**Work to complete:** Every line below that has the word "Human" counts once; report how many lines that makes, with no other words.
----------
Regulated entity: TRAF7
Type: protein
Organism: Homo sapiens
Identifier: Q6Q0C0
Protein name: E3 ubiquitin-protein ligase TRAF7

Curated causal relations that act on it:
1. Ub:E2 (complex: E2 conjugating enzyme, Ubiquitin) up-regulates the activity of TRAF7 by ubiquitination.
  Evidence (PMID 34199813; Homo sapiens): The ubiquitination process is mediated sequentially by three classes of enzymes consisting of a Ub-activating enzyme E1, a Ub-conjugating enzyme E2, and a Ub ligase E3. Ub is first activated by E1 in an adenosine 5′-triphosphate (ATP)-dependent manner t
Relations of Homo sapiens GSTK1 in Recon X, through Pathway Commons
The pairs below are inferred automatically from reactions and complexes. Any citations are for those, not for the pair itself.

GSTK1 catalyses a step that follows the step catalysed by DHRS4 [PMID 8244977, 9799565, 9862787, 11368003]; EPHX2 [PMID 3942774, 9755286]; GPX4 [PMID 2377602, 3942774, 8244977, 9380738, 9705753, 9755286 and 5 more]; GSR [PMID 31912, 237878, 923580, 4380255, 4448168, 8244977 and 13 more]; GSTZ1 [PMID 8244977, 9380738, 9705753, 9755286, 10409626, 12119004]; HAGH [PMID 8244977, 8550579, 9380738, 9705753, 9755286, 10409626 and 2 more]; MECR [PMID 8244977, 9380738, 9639574, 9705753, 9755286, 10409626 and 3 more]; MGST1 [PMID 8244977, 9380738, 9705753, 9755286, 10409626, 12119004]; PECR [PMID 8244977, 9380738, 9639574, 9705753, 9755286, 10409626 and 3 more]; PRDX3 [PMID 8244977, 9380738, 9705753, 9755286, 10409626, 12119004 and 1 more].
GSTK1 catalyses a step that precedes the step catalysed by DHRS4 [PMID 8244977, 9799565, 9862787, 11368003]; EPHX2 [PMID 3942774, 9755286]; GPX4 [PMID 2377602, 3942774, 8244977, 9380738, 9705753, 9755286 and 5 more]; GSR [PMID 31912, 237878, 4380255, 8244977, 8981046, 9380738 and 7 more]; GSTZ1 [PMID 8244977, 9380738, 9705753, 9755286, 10409626, 12119004]; MECR [PMID 8244977, 9380738, 9639574, 9705753, 9755286, 10409626 and 3 more]; MGST1 [PMID 8244977, 9380738, 9705753, 9755286, 10409626, 12119004]; PECR [PMID 8244977, 9380738, 9639574, 9705753, 9755286, 10409626 and 3 more]; PRDX3 [PMID 8244977, 9380738, 9705753, 9755286, 10409626, 12119004 and 1 more].
GSTK1 controls consumption of (5Z,9E,14Z)-(8xi,11R,12S)-11,12-epoxy-8-hydroxyicosa-5,9,14-trienoate [PMID 9755286]; 11,12-dihydro-12-oxoleukotriene C4 [PMID 8244977]; 12-dehydro-leukotriene B4(1-) [PMID 8244977]; 17beta-Estradiol-2,3-quinone [PMID 9380738, 9705753]; 17beta-Estradiol-3,4-quinone [PMID 9380738, 12119004]; 2-hydroxyestrone-4-s-glutathione [PMID 9380738]; 4-Hydroxy-17beta-estradiol-2-S-glutathione [PMID 9380738, 12119004]; 5-S-glutathionyl-L-DOPA [PMID 10903891]; 9-Deoxy-delta12-PGD2 [PMID 9755286]; Adrenochrome [PMID 9038184, 9164836]; L-dopachromate [PMID 10903891]; L-dopaquinone [PMID 10903891]; Noradrenochrome [PMID 9038184, 9164836]; S-(9-deoxy-delta9,12-PGD2)-glutathione [PMID 9755286]; S-(PGA1)-glutathione [PMID 9755286]; dopaminechrome (enol form) [PMID 1885604, 2034681, 2345169, 7587384, 7789971, 8276420 and 14 more]; dopaminoquinone [PMID 9164836, 10903891]; estra-1(10),4-diene-2,3,17-trione [PMID 9380738, 12119004]; estra-1,5(10)-diene-3,4,17-trione [PMID 9380738, 12119004]; glutathionate(1-) [PMID 1885604, 2034681, 2345169, 7587384, 7789971, 8244977 and 23 more]; glutathionyl-3-hydroxykynurenine glucoside [PMID 10409626]; prostaglandin A1(1-) [PMID 9755286]; prostaglandin A2 [PMID 9755286]; prostaglandin J2 [PMID 9755286].
GSTK1 controls production of (5Z,9E,14Z)-(8xi,11R,12S)-11,12-epoxy-8-hydroxyicosa-5,9,14-trienoate [PMID 9755286]; 11,12-dihydro-12-oxoleukotriene C4 [PMID 8244977]; 12-dehydro-leukotriene B4(1-) [PMID 8244977]; 17beta-Estradiol-2,3-quinone [PMID 9380738, 9705753]; 17beta-Estradiol-3,4-quinone [PMID 9380738, 12119004]; 2-hydroxyestrone-4-s-glutathione [PMID 9380738]; 4-Hydroxy-17beta-estradiol-2-S-glutathione [PMID 9380738, 12119004]; 5-S-glutathionyl-L-DOPA [PMID 10903891]; 9-Deoxy-delta12-PGD2 [PMID 9755286]; Adrenochrome [PMID 9038184, 9164836]; L-dopachromate [PMID 10903891]; L-dopaquinone [PMID 10903891]; Noradrenochrome [PMID 9038184, 9164836]; S-(9-deoxy-delta9,12-PGD2)-glutathione [PMID 9755286]; S-(PGA1)-glutathione [PMID 9755286]; dopaminechrome (enol form) [PMID 1885604, 2034681, 2345169, 7587384, 7789971, 8276420 and 14 more]; dopaminoquinone [PMID 9164836, 10903891]; estra-1(10),4-diene-2,3,17-trione [PMID 9380738, 12119004]; estra-1,5(10)-diene-3,4,17-trione [PMID 9380738, 12119004]; glutathionate(1-) [PMID 1885604, 2034681, 2345169, 7587384, 7789971, 8244977 and 23 more]; glutathionyl-3-hydroxykynurenine glucoside [PMID 10409626]; prostaglandin A1(1-) [PMID 9755286]; prostaglandin A2 [PMID 9755286]; prostaglandin J2 [PMID 9755286].
EC 7.6.2.15: ABC-type thiamine transporter (BRENDA)

Protein:
- Escherichia coli, Escherichia coli KG33, Treponema denticola, Treponema denticola ATCC 35405, Salmonella enterica subsp. enterica serovar Typhimurium, Candidatus Liberibacter asiaticus [Hollenbach 2002, Bian 2011, Webb 1998, Li 2012]

Natural substrates and products:
- ATP + H2O + thiamine diphosphate-[thiamine-binding protein ThiB][side 1] -> ADP + phosphate + thiamine diphosphate[side 2] + [thiamine-binding protein ThiB][side 1]; Treponema denticola, Treponema denticola ATCC 35405 [Bian 2011]
- ATP + H2O + thiamine diphosphate-[thiamine-binding protein][side 1] -> ADP + phosphate + thiamine diphosphate[side 2] + [thiamine-binding protein][side 1]; Salmonella enterica subsp. enterica serovar Typhimurium [Webb 1998]
- ATP + H2O + thiamine-[thiamine-binding protein][side 1] -> ADP + phosphate + thiamine[side 2] + [thiamine-binding protein][side 1]; Escherichia coli, Escherichia coli KG33, Salmonella enterica subsp. enterica serovar Typhimurium, Candidatus Liberibacter asiaticus [Hollenbach 2002, Webb 1998, Li 2012]

Substrates and products:
- ATP + H2O + (thiazole-2-)thiamine-[thiamine-binding protein][side 1] -> ADP + phosphate + (thiazole-2-)thiamine[side 2] + [thiamine-binding protein][side 1]; Escherichia coli, Escherichia coli KG33 [Hollenbach 2002]

Inhibitors (-):
- N-ethylmaleimide (noncompetitive inhibition); Escherichia coli [Hollenbach 2002]

Ki:
- 0.8 mM for N-ethylmaleimide (at 37°C, pH not specified in the publication); Escherichia coli [Hollenbach 2002]

KM:
- 0.0000152 mM for (thiazole-2-)thiamine-[thiamine-binding protein][side 1] (at 37°C, pH not specified in the publication); Escherichia coli [Hollenbach 2002]

Function:
- malfunction (the TDE0143 deletion mutant has a decreased ability to transport exogenous thiamine diphosphate, and the mutant fails to grow when exogenous thiamine diphosphate is insufficient); Treponema denticola [Bian 2011]
- metabolism (the enzyme is required for the transport of thiamine and thiamine diphosphate into the cell); Salmonella enterica subsp. enterica serovar Typhimurium [Webb 1998]
- metabolism (the enzyme is required for the uptake of exogenous thiamine diphosphate); Treponema denticola [Bian 2011]

Expression:
- down-regulated (the expression level of the enzyme is negatively regulated by high concentrations of exogenous thiamine diphosphate); Treponema denticola [Bian 2011]

Names used:
- CLIBASIA_02230 (locus name); Candidatus Liberibacter asiaticus [Li 2012]
- tbpABC (operon name); Treponema denticola [Bian 2011]
- Thi; Candidatus Liberibacter asiaticus [Li 2012]
- thiamine pyrophosphate ABC transporter (the enzyme consists of a thiamine diphosphate-binding protein (TDE0143), a transmembrane permease (TDE0144), and a cytosolic ATPase (TDE0145)); Treponema denticola [Bian 2011]
- thiamine transporter; Candidatus Liberibacter asiaticus [Li 2012]
- thiamine transporting ATPase; Escherichia coli, Salmonella enterica subsp. enterica serovar Typhimurium [Hollenbach 2002, Webb 1998]
- thiBPQ; Escherichia coli [Hollenbach 2002]
- thiBPQ (operon name); Salmonella enterica subsp. enterica serovar Typhimurium [Webb 1998]
- TPP ABC transporter; Treponema denticola [Bian 2011]

References:
[Hollenbach 2002] Hollenbach, A.; Dickson, K.; Washabaugh, M. Thiamin transport in Escherichia coli The mechanism of inhibition by the sulfhydryl-specific modifier N-ethylmaleimide (2002), Biochim. Biophys. Acta, 1564, 421-428 .
[Bian 2011] Bian, J.; Shen, H.; Tu, Y.; Yu, A.; Li, C. The riboswitch regulates a thiamine pyrophosphate ABC transporter of the oral spirochete Treponema denticola (2011), J. Bacteriol., 193, 3912-3922 .
[Webb 1998] Webb, E.; Claas, K.; Downs, D. thiBPQ encodes an ABC transporter required for transport of thiamine and thiamine pyrophosphate in Salmonella typhimurium (1998), J. Biol. Chem., 273, 8946-8950 .
[Li 2012] Li, W.; Cong, Q.; Pei, J.; Kinch, L.; Grishin, N. The ABC transporters in Candidatus Liberibacter asiaticus (2012), Proteins, 80, 2614-2628 .
[Terzenbach 1998] Terzenbach, D.P.; Blaut, M. Purification and characterization of a catalase from the nonsulfur phototrophic bacterium Rhodobacter sphaeroides ATH 2.4.1 and its role in the oxidative stress response (1998), Arch. Microbiol., 169, 503-508.
[Brown-Peterson 1995] Brown-Peterson, N.J.; Salin, M.L. Purification and characterization of a mesohalic catalase from the halophilic bacterium Halobacterium halobium (1995), J. Bacteriol., 177, 378-384.
[Hicks 1995] Hicks, D.B. Purification of three catalase isoenzymes from facultatively alkaliphilic Bacillus firmus OF4 (1995), Biochim. Biophys. Acta, 1229, 347-355.
[Klotz 1995] Klotz, M.G.; Kim, Y.C.; Katsuwon, J. Cloning, characterization and phenotypic expression in Escherichia coli of catF, which encodes the catalytic subunit of catalyse isozyme CatF of Pseudomonas syringae (1995), Appl. Microbiol. Biotechnol., 43, 656-666.
[Chatterjee 1993] Chatterjee, U.; Sanwal, G.G. Purification and characterization of catalase from goat (Capra capra) lung (1993), Mol. Cell. Biochem., 126, 125-133.
[Brown-Petersen 1993] Brown-Petersen, N.J.; Salin, M.L. Purification of a catalase-peroxidase from Halobacterium halobium: Characterization of some unique properties of the halophilic enzyme (1993), J. Bacteriol., 175, 4197-4202.
[Mozaffar 1986] Mozaffar, S.; Ueda, M.; Kitatsuji, K.; Shimizu, S.; Osumi, M.; Tanaka, A. Properties of catalase purified from a methanol-grown yeast, Kloeckera sp. 2201 (1986), Eur. J. Biochem., 155, 527-531.
[Sichak 1986] Sichak, S.P.; Dounce, A.L. Analysis of the peroxidatic mode of action of catalase (1986), Arch. Biochem. Biophys., 249, 286-295.
[Meir 1985] Meir, E.; Yagil, E. Further characterization of the two catalses Escherichia coli (1985), Curr. Microbiol., 12, 315-320.
[Yamada 1982] Yamada, T.; Tanaka, A.; Fukui, S. Properties of catalase purified from whole cells and peroxisomes of n-alkane-grown Candida tropicalis (1982), Eur. J. Biochem., 125, 517-521.
[Nies 1982] Nies, D.; Schlegel, H.G. Catalase form Comamonas compransoris (1982), J. Gen. Appl. Microbiol., 28, 311-319.
[Claiborne 1979] Claiborne, A.; Fridovich, I. Purification of the o-dianisidine peroxidase from Escherichia coli B: Physicochemical characterization and analysis of its dual catalatic and peroxidatic activities (1979), J. Biol. Chem., 254, 4245-4252.
[Jacob 1979a] Jacob, G.S.; Orme-Johnson, W.H. Catalase of Neurospora crassa. 1. Induction, purification, and physical properties (1979), Biochemistry, 18, 2967-2974.
[Switala 2002] Switala, J.; Loewen, P.C. Diversity of properties among catalases (2002), Arch. Biochem. Biophys., 401, 145-154.
[Fiedurek 2003] Fiedurek, J.; Gromada, A.; Slomka, A.; Kornilowicz-Kowalska, T.; Kurek, E.; Melke, J. Catalase activity in arctic microfungi grown at different temperatures (2003), Acta Biol. Hung., 54, 105-112.
[Varnado 2004] Varnado, C.L.; Hertwig, K.M.; Thomas, R.; Roberts, J.K.; Goodwin, D.C. Properties of a novel periplasmic catalase-peroxidase from Escherichia coli O157:H7 (2004), Arch. Biochem. Biophys., 421, 166-174.
[Ogawa 2004] Ogawa, J.; Sulistyaningdyah, W.T.; Li, Q.S.; Tanaka, H.; Xie, S.X.; Kano, K.; Ikeda, T.; Shimizu, S. Two extracellular proteins with alkaline peroxidase activity, a novel cytochrome c and a catalase-peroxidase, from Bacillus sp. No.13 (2004), Biochim. Biophys. Acta, 1699, 65-75.
(40) IKK complex is activated by PKR
Protein kinase R (PKR, EIF2AK2), through its catalytic domain in the N-terminus, binds to the IKK complex, activating it by enhancing the autophosphorylation of IKBKB. It is unclear whether PKR itself needs to be in its activated form for this process. The activated IKK complex subsequently activates NFkappa-B by phosphorylating its inhibitors (Chu et al, 1999; Bonnet et al, 2000; Gil et al, 2001: Zamanian-Daryoush et al, 2000; Bonnett et al, 2006).
Inputs: EIF2AK2 + CHUK:IKBKB:IKBKG
Outputs: EIF2AK2:CHUK:IKBKB:IKBKG
Location: cytosol
Where:
  CHUK:IKBKB:IKBKG = complex of CHUK, IKBKG, IKBKB
  EIF2AK2:CHUK:IKBKB:IKBKG = complex of CHUK, IKBKG, IKBKB, EIF2AK2
PMID: 11313968, 10848580, 10626894, 10648614, 16600570

Genes (58): ADAR, ARIH1, CDK1, CENPS, CENPX, CHUK, DHX9, DNAJC3, DUS2, EIF2AK2, EIF2S1, EIF2S2, EIF2S3, FAAP100, FAAP20, FAAP24, FANCA, FANCB, FANCC, FANCE, FANCF, FANCG, FANCL, FANCM, HERC5, HSPA1A, HSPA1B, HSPA1L, HSPA2, HSPA8, IKBKB, IKBKG, ILF2, ILF3, ISG15, MAP2K6, MAPT, MAVS, NCK1, NPM1, PPP2CA, PPP2CB, PPP2R1A, PPP2R1B, PPP2R5A, PRKRA, PTPN2, SNCA, SPHK1, STAT1, STAT3, SUMO1, TARBP2, TP53, TRIM25, UBE2I, UBE2L6, VTRNA2-1
Influenza A virus (A/Puerto Rico/8/1934(H1N1)) genes: NS
Human respiratory syncytial virus A2 genes: N
HIV-1 M:B_HXB2R genes: tat
Human herpesvirus 5 strain Merlin genes: TRS1
Human immunodeficiency virus type 1 (ZAIRE 6 ISOLATE) genes: tat
Organism: Homo sapiens
Source: DisGeNet, disease

Members (38):
ACE, ACE2, ADIPOQ, AGT, ALB, ALPK1, AOC3, AXL, CCL2, CDKN1A, CNDP1, CNDP2, COL4A1, DGKH, ELMO1, FN1, GAS6, INS, KDR, KLK1, MDK, NFE2L2, NOS3, PON1, PPARG, PRKCE, RELA, SERPINE1, SOD2, TGFB1, TGFBI, TGFBR2, TINAG, TNFAIP1, TXNIP, VDAC1, VDAC2, VEGFA

Category: Nodular glomerulosclerosis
----------
**Result below:** 3